Causes et Traitements de l'Incontinence Urinaire chez la Femme

Les causes de l'incontinence urinaire chez la femme reposent sur des facteurs tels que l'affaiblissement des muscles du plancher pelvien, la grossesse, l'accouchement par voie basse, la ménopause ou les infections urinaires. Se manifestant par des fuites lors d'un rire, d'un éternuement, d'une toux ou par une envie soudaine et pressante, cette affection impacte directement la qualité de vie. Bien qu'elle soit souvent dissimulée car considérée à tort comme une conséquence inévitable du vieillissement, il s'agit d'un problème de santé tout à fait traitable grâce à une approche médicale adaptée.
En bref :
- L'anatomie féminine, la grossesse et l'accouchement augmentent directement le risque de fuites urinaires.
- La baisse des œstrogènes à la ménopause peut affaiblir les muscles de la vessie.
- Il existe différents types d'incontinence : d'effort, par impériosité (urgence) et par regorgement.
- Les exercices du plancher pelvien (Kegel) aident à retrouver le contrôle de la vessie dans les cas légers.
- À des stades avancés, des traitements médicamenteux ou des méthodes chirurgicales mini-invasives (bandelettes) sont proposés.
- Les infections urinaires sont l'une des causes les plus fréquentes de fuites urinaires transitoires.
Qu'est-ce que l'incontinence urinaire chez la femme ?
L'incontinence urinaire est la perte involontaire d'urine due à une perte de contrôle de la vessie. L'anatomie féminine y est plus prédisposée, le conduit évacuant l'urine (urètre) étant beaucoup plus court que chez l'homme. De plus, les bouleversements hormonaux et physiques tout au long de la vie d'une femme exercent une pression supplémentaire sur les muscles et les tissus conjonctifs de la région pelvienne.
Très fréquent dans la population, ce trouble peut survenir à tout âge, mais son incidence augmente avec le vieillissement. De nombreuses femmes, par gêne, hésitent à consulter un médecin et finissent par restreindre leur vie sociale. Pourtant, en identifiant le mécanisme sous-jacent, la grande majorité des patientes peuvent obtenir une guérison complète ou un soulagement significatif.
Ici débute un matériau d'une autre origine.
Organism: Paraoerskovia sediminicola NBRC 108565, genome GCF_030296575.1 (Actinomycetota); 1 of 9 orthologous groups of one pathway present.

- LpxP, Palmitoleoyl-ACP: Kdo2-lipid-IV acyltransferase (COG1560; EC 2.3.1.242): QUE47_RS13405 (WP_286217696.1, 332 aa)
  (9Z)-hexadecenoyl-[ACP] + alpha-Kdo-(2->4)-alpha-Kdo-(2->6)-lipid IVA (E. coli) = (9Z)-hexadecenoyl-(Kdo)2-lipid IVA (E. coli) + holo-[ACP]
Not found in this genome: LpxA (COG1043), LpxC (COG0774), LpxD (COG1044), LpxB (COG0763), LpxK (COG1663), KdsA (COG2877), KdsB (COG1212), KdtA (COG1519)

Pathway or system: Lipid A biosynthesis.
Organism: Denitrificimonas caeni CE14, genome GCF_027498055.1 (Gammaproteobacteria); 9 of 9 orthologous groups of one pathway present.

- LpxA, Acyl-[acyl carrier protein]--UDP-N-acetylglucosamine O-acyltransferase (COG1043; EC 2.3.1.129): O6P33_RS11525 (WP_269817920.1, 258 aa)
  a (3R)-hydroxyacyl-[ACP] + UDP-N-acetyl-alpha-D-glucosamine = a UDP-3-O-[(3R)-3-hydroxyacyl]-N-acetyl-alpha-D-glucosamine + holo-[ACP]
- LpxC, UDP-3-O-acyl-N-acetylglucosamine deacetylase (COG0774; EC 3.5.1.108): O6P33_RS12890 (WP_269818168.1, 303 aa)
  a UDP-3-O-[(3R)-3-hydroxyacyl]-N-acetyl-alpha-D-glucosamine + H2O = a UDP-3-O-[(3R)-3-hydroxyacyl]-alpha-D-glucosamine + acetate
- LpxD, UDP-3-O-[3-hydroxymyristoyl] glucosamine N-acyltransferase (COG1044; EC 2.3.1.191): O6P33_RS11955 (WP_269818002.1, 192 aa)
  a UDP-3-O-[(3R)-3-hydroxyacyl]-alpha-D-glucosamine + a (3R)-hydroxyacyl-[ACP] = a UDP-2-N,3-O-bis[(3R)-3-hydroxyacyl]-alpha-D-glucosamine + holo-[ACP] + H(+)
- LpxB, Lipid A disaccharide synthetase (COG0763; EC 2.4.1.182): O6P33_RS11520 (WP_269817919.1, 386 aa)
  a lipid X + a UDP-2-N,3-O-bis[(3R)-3-hydroxyacyl]-alpha-D-glucosamine = a lipid A disaccharide + UDP + H(+)
- LpxK, Tetraacyldisaccharide-1-P 4'-kinase (Lipid A 4'-kinase) (COG1663; EC 2.7.1.130): O6P33_RS06060 (WP_269819306.1, 334 aa)
  a lipid A disaccharide + ATP = a lipid IVA + ADP + H(+)
- KdsA, 3-deoxy-D-manno-octulosonic acid (KDO) 8-phosphate synthase (COG2877; EC 2.5.1.55): O6P33_RS07080 (WP_269817096.1, 281 aa)
  D-arabinose 5-phosphate + phosphoenolpyruvate + H2O = 3-deoxy-alpha-D-manno-2-octulosonate-8-phosphate + phosphate
- KdsB, CMP-2-keto-3-deoxyoctulosonic acid synthetase (COG1212; EC 2.7.7.38): O6P33_RS06070 (WP_269819308.1, 254 aa), O6P33_RS12025 (WP_269818014.1, 248 aa)
  3-deoxy-alpha-D-manno-oct-2-ulosonate + CTP = CMP-3-deoxy-beta-D-manno-octulosonate + diphosphate
- KdtA, 3-deoxy-D-manno-octulosonic-acid transferase (COG1519; EC 2.4.99.12;EC 2.4.99.13): O6P33_RS01045 (WP_269818406.1, 428 aa)
  a lipid IVA + CMP-3-deoxy-beta-D-manno-octulosonate = an alpha-Kdo-(2->6)-lipid IVA + CMP + H(+); an alpha-Kdo-(2->6)-lipid IVA + CMP-3-deoxy-beta-D-manno-octulosonate = an alpha-Kdo-(2->4)-alpha-Kdo-(2->6)-lipid IVA + CMP + H(+)
- LpxP, Palmitoleoyl-ACP: Kdo2-lipid-IV acyltransferase (COG1560; EC 2.3.1.242): O6P33_RS02645 (WP_269818701.1, 297 aa), O6P33_RS06560 (WP_269819395.1, 306 aa)
  (9Z)-hexadecenoyl-[ACP] + alpha-Kdo-(2->4)-alpha-Kdo-(2->6)-lipid IVA (E. coli) = (9Z)-hexadecenoyl-(Kdo)2-lipid IVA (E. coli) + holo-[ACP]

Pathway or system: Lipid A biosynthesis.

Causes et facteurs de risque de l'incontinence urinaire chez la femme
Les causes de l'incontinence urinaire chez la femme proviennent généralement d'affections touchant les muscles du plancher pelvien, les nerfs de la vessie ou les tissus des voies urinaires. Les processus physiologiques propres aux femmes en sont les principaux facteurs.
Grossesse et accouchement
Pendant la grossesse, le poids du bébé qui grandit exerce une pression constante sur la vessie et le plancher pelvien. Les changements hormonaux entraînent également un relâchement des tissus. Lors d'un accouchement naturel (par voie vaginale), les muscles du plancher pelvien, les nerfs et les tissus de soutien peuvent être étirés à l'excès ou endommagés. C'est la cause principale de l'incontinence post-partum. Pour en savoir plus sur les changements durant la grossesse, vous pouvez consulter notre article Nous vous accompagnons dans votre parcours de grossesse.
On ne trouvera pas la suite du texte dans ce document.